* **WHAT IS REQUIRED**
Every line below from the one containing "- pnc-1 (nicotinamidase): WBPaper00045161" through the one containing "- ttx-3 (LIM/homeobox" must be transcribed exactly. Omit all lines outside that stretch.

* **DATA TO USE**
AIAR
Caenorhabditis elegans, WormBase anatomy annotations

Amphid interneuron

Identifier: WBbt:0003987
Parent terms: is a head neuron; is a AIA; is a embryonic cell; part of ventral ganglion (ant)

Genes expressed here (41):
- acc-2 (Acetylcholine-gated chloride channel subunit acc-2): uncertain, WBPaper00060815
- ace-3 (Carboxylic ester hydrolase): WBPaper00049020
- ace-4 (Carboxylic ester hydrolase): WBPaper00049020
- calu-1 (EF-hand domain-containing protein;Reticulocalbin-3): WBPaper00065201
- ceh-6 (Homeobox protein ceh-6): WBPaper00040986
- cho-1 (High-affinity choline transporter 1): WBPaper00044605; WBPaper00049020; WBPaper00060815
- ckr-1 (G-protein coupled receptors family 1 profile domain-containing protein): WBPaper00062141
- cng-1 (Cyclic nucleotide-binding domain-containing protein): WBPaper00038243
- cog-1 (Homeobox domain-containing protein): WBPaper00005610; WBPaper00060123
- del-4 (Amiloride-sensitive sodium channel): WBPaper00053550
- dkf-1 (Serine/threonine-protein kinase dkf-1): WBPaper00027322
- efn-2 (Ephrin RBD domain-containing protein): WBPaper00044067
- egl-13 (HMG box domain-containing protein;Transcription factor egl-13): WBPaper00062453 | enriched, WBPaper00061340
- flp-1 (SQPNFLRF-amide): WBPaper00024197
- flp-2 (SPREPIRF-amide): WBPaper00024197; WBPaper00044605 | enriched, WBPaper00061340
- gcy-28 (Receptor-type guanylate cyclase gcy-28): WBPaper00038243; WBPaper00044605
- glc-3 (Ig-like domain-containing protein): WBPaper00060815 | enriched, WBPaper00061340
- glr-2 (Glutamate receptor 2): WBPaper00004567; WBPaper00024385; WBPaper00044605; 2 more
- gpa-2 (Guanine nucleotide-binding protein alpha-2 subunit): WBPaper00002707
- gpla-1 (Bursicon): WBPaper00035174
- ins-1 (Insulin-like peptide INSL5): WBPaper00028460; WBPaper00028757; WBPaper00044605; 2 more | enriched, WBPaper00061340
- lgc-56 (Ligand-Gated ion Channel;Ligand-gated ion channel 50): WBPaper00060815
- mgl-1 (G-protein coupled receptors family 3 profile domain-containing protein;putative metabotropic glutamate receptor mgl-1): WBPaper00032082; WBPaper00044605; WBPaper00052914; 1 more | enriched, WBPaper00061340
- mgl-3 (G-protein coupled receptors family 3 profile domain-containing protein): WBPaper00060815
- mod-1 (Serotonin-gated chloride channel mod-1): WBPaper00032881; WBPaper00040967
- mps-4 (MinK-related peptide, potassium channel accessory subunit protein 4): WBPaper00025063
- nmur-1 (G-protein coupled receptors family 1 profile domain-containing protein): WBPaper00059641
- npr-11 (Putative neuropeptide Y receptor 11): WBPaper00036088; WBPaper00059878
- npr-5 (G-protein coupled receptors family 1 profile domain-containing protein): WBPaper00033064
- ntr-2 (Nematocin receptor 2): WBPaper00041684
- pnc-1 (nicotinamidase): WBPaper00045161
- rig-4 (Protein sidekick homolog): uncertain, WBPaper00033047
- scd-2 (ALK tyrosine kinase receptor homolog scd-2): WBPaper00038243; WBPaper00044605
- sra-11 (Serpentine receptor class alpha-11): WBPaper00004727; WBPaper00024232; WBPaper00060815; 1 more
- srab-4 (Serpentine Receptor, class AB (Class A-like)): WBPaper00024667
- srh-269 (Serpentine Receptor, class H): uncertain, WBPaper00053510
- ttx-3 (LIM/homeobox protein ttx-3): WBPaper00004727; WBPaper00044605; WBPaper00060123 | enriched, WBPaper00061340
- unc-103 (Cyclic nucleotide-binding domain-containing protein;Potassium voltage-gated channel unc-103): WBPaper00027020
- unc-17 (Vesicular acetylcholine transporter unc-17): WBPaper00004727; WBPaper00049020 | enriched, WBPaper00061340
- unc-39 (Homeobox protein unc-39): WBPaper00060123; WBPaper00060815 | enriched, WBPaper00061340
- vglu-2 (Major facilitator superfamily (MFS) profile domain-containing protein): WBPaper00058928

Genes expressed here: WBPaper00060123 (13):
- ceh-39 (Homeobox protein ceh-39)
- ceh-38 (Homeobox protein ceh-38;One cut domain family member)
- ceh-82 (Homeobox domain-containing protein)
- ceh-74 (Homeobox domain-containing protein)
- ceh-100 (Homeobox domain-containing protein)
- ceh-44 (Homeobox protein cut-like ceh-44)
- ceh-30 (Homeobox protein ceh-30)
- ceh-48 (One cut domain family member)
- ceh-88 (Homeobox domain-containing protein)
- ceh-58 (Homeobox domain-containing protein)
- ceh-89 (Homeodomain-only protein)
- ceh-21 (Homeobox protein ceh-21)
- ceh-41 (Homeobox domain-containing protein)

Genes expressed here: enriched, WBPaper00061340 (292):
F54G2.1, inx-1, ZC449.4, znf-474, ceh-17, B0034.7, unc-79, iglr-1, flp-19, tkr-1, H04M03.12, C10E2.5, T24D5.2, F54E4.3, F48E8.8, H23L24.1, pde-3, gpa-7, F53G12.9, nlp-15, K03H6.5, tent-5, ten-1, tpan-1, W05H12.1,
ptr-5, C24D10.49, cdh-4, F52D10.4, srd-32, zig-8, F56F10.2, gln-2, ZK863.1, cccp-1, pgal-1, hsp-16.41, npr-27, glb-33, epg-5, nssp-51, nlp-35, ssp-28, egl-8, rab-37, ptb-1, lgc-4, snt-4, T24H10.4, cutl-15,
sue-1, rgs-6, glb-13, srh-60, egl-10, C50E3.6, tyra-2, F46G10.2, D1081.4, K01A6.6, cah-1, rfip-2, ctbp-1, jnk-1, K10C8.4, tbc-7, hsp-16.2, T09B9.5, phat-6, twk-49, ZK849.1, del-7, coel-1, egl-21, T06F4.1,
twk-40, acr-8, sgcb-1, W01A8.2, pghm-1, tsp-20, ZK816.1, nssp-60, egl-3, glc-4, Y54G2A.16, exc-7, snt-5, B0250.18, F46C5.2, srsx-16, ceh-62, fbxa-152, lgc-46, ceh-24, nlp-57, inx-19, sbt-1, nssp-84, odr-3,
rbf-1, glb-19, twk-48, nlp-1, lst-4, gnrr-2, str-97, cysl-1, Y73F8A.5, W02D9.4, T19D12.6, ssu-2, prhg-1, tag-180, madd-4, T14B1.1, chs-2, nssp-50, rig-3, cutl-3, vab-23, F16B4.6, clip-1, nssp-32, unc-76,
str-90, T10B5.4, ric-19, rab-19, C55C3.8, F28E10.1, rhgf-2, rfl-1, calf-1, C56G2.4, rin-1, mrp-6, F21D5.9, dmsr-1, lron-5, C08F1.8, Y4C6B.2, W06D11.3, adm-2, gur-5, F32B6.4, mpz-1, glb-18, F32D1.3, C25D7.5,
C17E7.12, F21A3.2, dmsr-2, F20A1.4, rimb-1, Y106G6G.2, pes-7, glr-8, hot-3, his-37, bkip-1, die-1, acr-12, grk-1, fox-1, qui-1, iglr-3, R08D7.5, slc-17.1, ins-10, nssp-56, F20B6.4, clec-84, eya-1, fozi-1,
fbxb-15, unc-6, K02F2.5, B0207.2, ZK287.1, pdfr-1, C14A11.5, mls-2, R07E4.1, nssp-73, sri-18, C46C2.3, dkf-2, R13H7.2, C15B12.2, ida-1, nhr-40, slo-2, glb-32, pkc-2, F35H12.6, Y57G11C.22, Y57A10C.9, ZC443.2, C37C3.11,
F53G12.8, Y54G2A.26, F27B3.6, R13H4.7, F40H3.1, spk-1, hot-9, lgc-38, cpna-3, kcnl-1, lim-9, akap-1, unc-13, npr-23, clc-3, Y54E10BL.3, unc-41, unc-36, ncs-2, ccdc-149, nrx-1, frpr-10, trpa-1, F10E7.9, C16D9.6,
R07A4.2, hpo-30, flp-12, rpy-1, elks-1, K08B5.1, exp-2, hgrs-1, B0563.6, ZK930.4, nhx-5, cest-19, F27C1.4, nep-26, mihp-1, syd-1, tyra-3, nssp-42, abts-3, sphr-1, gopc-1, his-41, lin-2, bus-1, Y64G10A.7,
sprr-1, mec-2, B0222.15, ephx-1, kin-29, gpa-16, nssp-18, marc-5, tbc-8, jkk-1, dmsr-8, R12B2.8, pqn-65, gpr-158, tbc-18, nssp-35, gnrr-1, hmg-12, Y66D12A.13, osp-1, B0198.3, nssp-23, mdl-1, snt-3, lad-2,
ser-3, hst-3.2, dmd-10, ncam-1, srd-16, acc-4, nrsn-1, fbxb-33, cab-1, srb-16, ins-18, W05E10.2, ZC581.9, gpc-2, cla-1, C24H10.2, sipa-1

* **RESPONSE AREA**
- pnc-1 (nicotinamidase): WBPaper00045161
- rig-4 (Protein sidekick homolog): uncertain, WBPaper00033047
- scd-2 (ALK tyrosine kinase receptor homolog scd-2): WBPaper00038243; WBPaper00044605
- sra-11 (Serpentine receptor class alpha-11): WBPaper00004727; WBPaper00024232; WBPaper00060815; 1 more
- srab-4 (Serpentine Receptor, class AB (Class A-like)): WBPaper00024667
- srh-269 (Serpentine Receptor, class H): uncertain, WBPaper00053510
- ttx-3 (LIM/homeobox protein ttx-3): WBPaper00004727; WBPaper00044605; WBPaper00060123 | enriched, WBPaper00061340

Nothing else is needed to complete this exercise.